Despite the savings in commissions that it may entail, a good part of Salvadorans living in Spain are reluctant to replace traditional money transfers to their country with bitcoin, the new legal virtual currency in El Salvador, as they distrust its operation and the ups and downs of the price.

“I would not use bitcoin neither in El Salvador nor in Spain; I don’t want my country to be the world’s laboratory rat, ”Ana María, who has lived in Madrid for more than seven years, told EFE.

“Before sending money home, I ask how the change (euro / dollar) is, but with bitcoin I can’t know for sure,” he argues. This 37-year-old Salvadoran sends a monthly amount to Morazán, where she was born.

On September 7, El Salvador became the first country in the world where bitcoin is the legal currency of payment, along with the US dollar, according to the legislation approved last June.

For now, and despite the fact that each citizen receives $ 30 free (charged to the State) for opening an account, few trust to use Chivo, the virtual wallet that the Government has created to make transactions or receive payments both in bitcoins and in Dollars.

Commission savings

Among other arguments in favor of digital currency, the President of the Republic, Nayib Bukele, said in August that Salvadorans residing abroad pay 400 million dollars a year in commissions for the remittances they send and that "only that saving will be a huge benefit".

Almost one in four Salvadorans works abroad, according to the UN (1.6 of its nearly 6.5 million inhabitants).

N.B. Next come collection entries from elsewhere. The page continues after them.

One subsystem of Nostoc-punctiforme (paromita98/RECONSTRUCTION-OF-GENOME-SCALE-METABOLIC-MODEL), a genome-scale metabolic model of Nostoc punctiforme: 3 reactions.

1. N-Acetylneuraminate pyruvate-lyase (N-acetyl-D-mannosamine-forming), EC 4.1.3.3
   Neu5Ac ⇌ Pyruvate + N-Acetyl-D-mannosamine  (cytosol)

2. N-Acetylneuraminate pyruvate-lyase (N-acetyl-D-mannosamine-forming), EC 4.1.3.3
   5-acetamido-3,5-dideoxy-D-glycero-alpha-D-galacto-non-2-ulopyranosonate ⇌ Pyruvate + N-Acetyl-D-mannosamine  (cytosol)

3. N-Acetylneuraminate pyruvate-lyase (N-acetyl-D-mannosamine-forming), EC 4.1.3.3
   5-acetamido-3,5-dideoxy-D-glycero-beta-D-galacto-non-2-ulopyranosonate ⇌ Pyruvate + N-Acetyl-D-mannosamine  (cytosol)

Subsystem: N-acetylneuraminate and N-acetylmannosamine degradation I
  ITP <=> IDP. ATP + IDP <=> ADP + ITP (R00722, EC 2.7.4.6). Catalysed by nucleoside-diphosphate kinase: C3V38_11390.
  Ethanol <=> Acetaldehyde. Ethanol + NADP+ <=> Acetaldehyde + NADPH + H+ (R00746, EC 1.1.1.2). Catalysed by alcohol dehydrogenase (NADP+): C3V38_07020.
  Dolichyl phosphate D-mannose <=> GDP-mannose + Dolichyl phosphate. GDP-mannose + Dolichyl phosphate <=> GDP + Dolichyl phosphate D-mannose (R01009, EC 2.4.1.83). Catalysed by dolichol-phosphate mannosyltransferase: C3V38_13630.
  Butanal <=> Butanoyl-CoA. Butanal + CoA + NAD+ <=> Butanoyl-CoA + NADH + H+ (R01172, EC 1.2.1.10). Catalysed by acetaldehyde dehydrogenase: C3V38_09235.
  O-Acetyl-L-homoserine <=> L-Homocysteine. O-Acetyl-L-homoserine + Hydrogen sulfide <=> L-Homocysteine + Acetate (R01287, EC 2.5.1.49). Catalysed by O-acetylhomoserine (thiol)-lyase: C3V38_10385.
  5-Methylcytosine <=> Thymine. 5-Methylcytosine + H2O <=> Thymine + Ammonia (R01411, EC 3.5.4.1). Catalysed by cytosine/creatinine deaminase: C3V38_02945.
  Cob(I)alamin <=> Cobamide coenzyme. ATP + Cob(I)alamin <=> Triphosphate + Cobamide coenzyme (R01492, EC 2.5.1.17). Catalysed by cob(I)alamin adenosyltransferase: C3V38_09875; cob(I)alamin adenosyltransferase: cobO.
  Deoxycytidine <=> dCMP. dCMP + H2O <=> Deoxycytidine + Orthophosphate (R01664, EC 3.1.3.5). Catalysed by 5'-nucleotidase: C3V38_07845.
  Pyridoxal <=> Pyridoxamine. Pyridoxamine + H2O + Oxygen <=> Pyridoxal + Ammonia + Hydrogen peroxide (R01710, EC 1.4.3.5). Catalysed by pyridoxamine 5'-phosphate oxidase: C3V38_02915, pdxH.
  Pyridoxal <=> Pyridoxine. Pyridoxine + Oxygen <=> Pyridoxal + Hydrogen peroxide (R01711, EC 1.4.3.5). Catalysed by pyridoxamine 5'-phosphate oxidase: C3V38_02915, pdxH.
  (R)-S-Lactoylglutathione <=> (R)-Lactate. (R)-S-Lactoylglutathione + H2O <=> Glutathione + (R)-Lactate (R01736, EC 3.1.2.6). Catalysed by hydroxyacylglutathione hydrolase: C3V38_00580, C3V38_14320.
  O-Acetyl-L-homoserine <=> L-Homoserine. Acetyl-CoA + L-Homoserine <=> CoA + O-Acetyl-L-homoserine (R01776, EC 2.3.1.31). Catalysed by homoserine O-acetyltransferase/O-succinyltransferase: C3V38_10380.
  O-Acetyl-L-homoserine <=> L-Homocysteine. O-Acetyl-L-homoserine + Thiosulfate + Thioredoxin + H+ <=> L-Homocysteine + Sulfite + Thioredoxin disulfide + Acetate (R02026). Catalysed by O-acetylhomoserine (thiol)-lyase: C3V38_10385.
  Imidazole-4-acetaldehyde <=> Imidazole-4-acetate. Imidazole-4-acetaldehyde + NAD+ + H2O <=> Imidazole-4-acetate + NADH + H+ (R04065, EC 1.2.1.3). Catalysed by aldehyde dehydrogenase (NAD+): C3V38_04240.
  Nicotinamide-beta-riboside <=> Nicotinamide. Nicotinamide-beta-riboside + Orthophosphate <=> Nicotinamide + alpha-D-Ribose 1-phosphate (R02294, EC 2.4.2.1). Catalysed by purine-nucleoside phosphorylase: C3V38_10530.
  Nicotinamide-beta-riboside <=> Nicotinamide D-ribonucleotide. Nicotinamide D-ribonucleotide + H2O <=> Nicotinamide-beta-riboside + Orthophosphate (R02323, EC 3.1.3.5). Catalysed by 5'-nucleotidase: C3V38_07845.
  Nicotinamide D-ribonucleotide <=> NAD+. NAD+ + H2O <=> AMP + Nicotinamide D-ribonucleotide (R00103, EC 3.6.1.22). Catalysed by NAD+ diphosphatase: C3V38_10840.
  Nicotinamide D-ribonucleotide <=> NAD+. ATP + Nicotinamide D-ribonucleotide <=> Diphosphate + NAD+ (R00137, EC 2.7.7.18). Catalysed by nicotinate-nucleotide adenylyltransferase: C3V38_11480.
  Nicotinamide D-ribonucleotide <=> Nicotinate D-ribonucleotide. Nicotinamide D-ribonucleotide + H2O <=> Nicotinate D-ribonucleotide + Ammonia (R02322, EC 3.5.1.42). Catalysed by nicotinamide-nucleotide amidase: C3V38_14690.
  Deoxycytidine <=> Deoxyuridine. Deoxycytidine + H2O <=> Deoxyuridine + Ammonia (R02485, EC 3.5.4.5). Catalysed by cytidine deaminase: C3V38_10480.
  Deoxyuridine <=> dUMP. dUMP + H2O <=> Deoxyuridine + Orthophosphate (R02102, EC 3.1.3.5). Catalysed by 5'-nucleotidase: C3V38_07845.
  Deoxyuridine <=> Uracil. Deoxyuridine + Orthophosphate <=> Uracil + 2-Deoxy-D-ribose 1-phosphate (R02484, EC 2.4.2.4, 2.4.2.1). Catalysed by thymidine phosphorylase: C3V38_10485; purine-nucleoside phosphorylase: C3V38_10530.
  beta-D-Fructose 6-phosphate <=> alpha-D-Glucose 6-phosphate. alpha-D-Glucose 6-phosphate <=> beta-D-Fructose 6-phosphate (R02740, EC 5.3.1.9). Catalysed by glucose-6-phosphate isomerase: C3V38_01290.
  2-Deoxy-D-ribose 5-phosphate <=> D-Glyceraldehyde 3-phosphate. 2-Deoxy-D-ribose 5-phosphate <=> D-Glyceraldehyde 3-phosphate + Acetaldehyde (R01066, EC 4.1.2.4). Catalysed by deoxyribose-phosphate aldolase: C3V38_03250.
  3-Oxoacyl-[acyl-carrier protein] <=> (3R)-3-Hydroxyacyl-[acyl-carrier protein]. (3R)-3-Hydroxyacyl-[acyl-carrier protein] + NADP+ <=> 3-Oxoacyl-[acyl-carrier protein] + NADPH + H+ (R02767, EC 1.1.1.100). Catalysed by 3-oxoacyl-[acyl-carrier protein] reductase: C3V38_00345, C3V38_02350, C3V38_03940, C3V38_09315, C3V38_09335.
  UDP-N-acetylmuramoyl-L-alanine <=> UDP-N-acetylmuramoyl-L-alanyl-D-glutamate. ATP + UDP-N-acetylmuramoyl-L-alanine + D-Glutamate <=> ADP + Orthophosphate + UDP-N-acetylmuramoyl-L-alanyl-D-glutamate (R02783, EC 6.3.2.9). Catalysed by UDP-N-acetylmuramoylalanine--D-glutamate ligase: murD (C3V38_12175).
  UDP-N-acetylmuramoyl-L-alanyl-gamma-D-glutamyl-L-lysine <=> UDPMurNAc(oyl-L-Ala-D-gamma-Glu-L-Lys-D-Ala-D-Ala). ATP + UDP-N-acetylmuramoyl-L-alanyl-gamma-D-glutamyl-L-lysine + D-Alanyl-D-alanine <=> ADP + Orthophosphate + UDPMurNAc(oyl-L-Ala-D-gamma-Glu-L-Lys-D-Ala-D-Ala) (R04573, EC 6.3.2.10). Catalysed by UDP-N-acetylmuramoyl-tripeptide--D-alanyl-D-alanine ligase: C3V38_12165.
  UDPMurNAc(oyl-L-Ala-D-gamma-Glu-L-Lys-D-Ala-D-Ala) <=> MurAc(oyl-L-Ala-D-gamma-Glu-L-Lys-D-Ala-D-Ala)-diphospho-undecaprenol. UDPMurNAc(oyl-L-Ala-D-gamma-Glu-L-Lys-D-Ala-D-Ala) + di-trans,poly-cis-Undecaprenyl phosphate <=> UMP + MurAc(oyl-L-Ala-D-gamma-Glu-L-Lys-D-Ala-D-Ala)-diphospho-undecaprenol (R05629, EC 2.7.8.13). Catalysed by phospho-N-acetylmuramoyl-pentapeptide-transferase: C3V38_12170.
  MurAc(oyl-L-Ala-D-gamma-Glu-L-Lys-D-Ala-D-Ala)-diphospho-undecaprenol <=> Undecaprenyl-diphospho-N-acetylmuramoyl-(N-acetylglucosamine)-L-alanyl-gamma-D-glutamyl-L-lysyl-D-alanyl-D-alanine. MurAc(oyl-L-Ala-D-gamma-Glu-L-Lys-D-Ala-D-Ala)-diphospho-undecaprenol + UDP-N-acetyl-alpha-D-glucosamine <=> Undecaprenyl-diphospho-N-acetylmuramoyl-(N-acetylglucosamine)-L-alanyl-gamma-D-glutamyl-L-lysyl-D-alanyl-D-alanine + UDP (R05662, EC 2.4.1.227). Catalysed by UDP-N-acetylglucosamine--N-acetylmuramyl-(pentapeptide) pyrophosphoryl-undecaprenol N-acetylglucosamine transferase: C3V38_12185.
One subsystem of reconB (resendislab/Modeling_Heterogeneity_Cancer_Metabolism_MICOM), a genome-scale metabolic model of Homo sapiens: 6 reactions and 10 genes.

1. leucine transaminase, EC 2.6.1.6
   2-oxoglutarate(2-) + L-leucine ⇌ L-glutamate(1-) + 4-methyl-2-oxopentanoate  (cytoplasm)
   Genes: BCAT1 [HGNC:976]
   Evidence: PMID 6933702, 9165094

2. leucine transaminase, mitochondrial, EC 2.6.1.6
   2-oxoglutarate(2-) + L-leucine ⇌ L-glutamate(1-) + 4-methyl-2-oxopentanoate  (mitochondrion)
   Genes: BCAT2 [HGNC:977]
   Evidence: PMID 6933702, 9165094

3. 2-oxoisovalerate dehydrogenase (acylating; 4-methyl-2-oxopentaoate), mitochondrial, EC 1.8.1.4
   coenzyme A(4-) + NAD(1-) + 4-methyl-2-oxopentanoate → CO2 + NADH(2-) + isovaleryl-CoA(4-)  (mitochondrion)
   Genes: (DBT [HGNC:2698] and HGNC:HGNC:987 and BCKDHA [HGNC:986] and HGNC:HGNC:2898) or (DBT [HGNC:2698] and HGNC:HGNC:2898 and HGNC:HGNC:987 and BCKDHA [HGNC:986])
   Evidence: PMID 1429740, 2914958

4. 3-Methylbutanoyl-CoA:(acceptor) 2,3-oxidoreductase Valine, leucine and isoleucine degradation EC:1.3.99.10
   isovaleryl-CoA(4-) + coenzyme Q10 → 3-methylbut-2-enoyl-CoA(4-) + ubiquinol-10  (mitochondrion)
   Genes: IVD [HGNC:6186]
   Evidence: PMID 3597357, 9214289

5. methylcrotonoyl-CoA carboxylase, mitochondrial, EC 6.4.1.4
   ATP(4-) + hydrogencarbonate + 3-methylbut-2-enoyl-CoA(4-) ⇌ H+ + ADP(3-) + phosphate + trans-3-methylglutaconyl-CoA(5-)  (mitochondrion)
   Genes: MCCC1 [HGNC:6936] and MCCC2 [HGNC:6937]
   Evidence: PMID 11181649, 11406611

6. methylglutaconyl-CoA hydratase (reversible), mitochondrial, EC 4.2.1.18
   H2O + trans-3-methylglutaconyl-CoA(5-) ⇌ (3S)-3-hydroxy-3-methylglutaryl-CoA  (mitochondrion)
   Genes: AUH [HGNC:890]
   Evidence: PMID 12434311, 3082934

Subsystem: Valine, leucine, and isoleucine metabolism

The Salvadoran diaspora sent more than 25,000 million dollars in 2020, which represents 22% of the Gross Domestic Product of El Salvador, according to the World Bank, making it one of the ten countries that most depend on the money of its emigrants.

Therefore, the entry of the country into the new world of virtual remittances free of commissions could generate great collective savings, since more than 3% of the amounts transferred from abroad are commissions from intermediaries.

A month later, the expectation grows to see if it will mean the "monetary revolution" definitive for sending money and other Latin American nations such as Uruguay, Guatemala or Honduras have shown interest in following in the footsteps of El Salvador.

Confusion and mistrust

But the alleged advantages do not convince a majority of Salvadorans consulted by EFE in Spain.

“I do not trust bitcoin,” concludes Ana María, who prefers to continue trusting Ria, Moneygram or Western Union, the large companies that lead the sending of remittances, and that charge between 4 and 5.5 euros per operation (4.5-6.5 dollars ).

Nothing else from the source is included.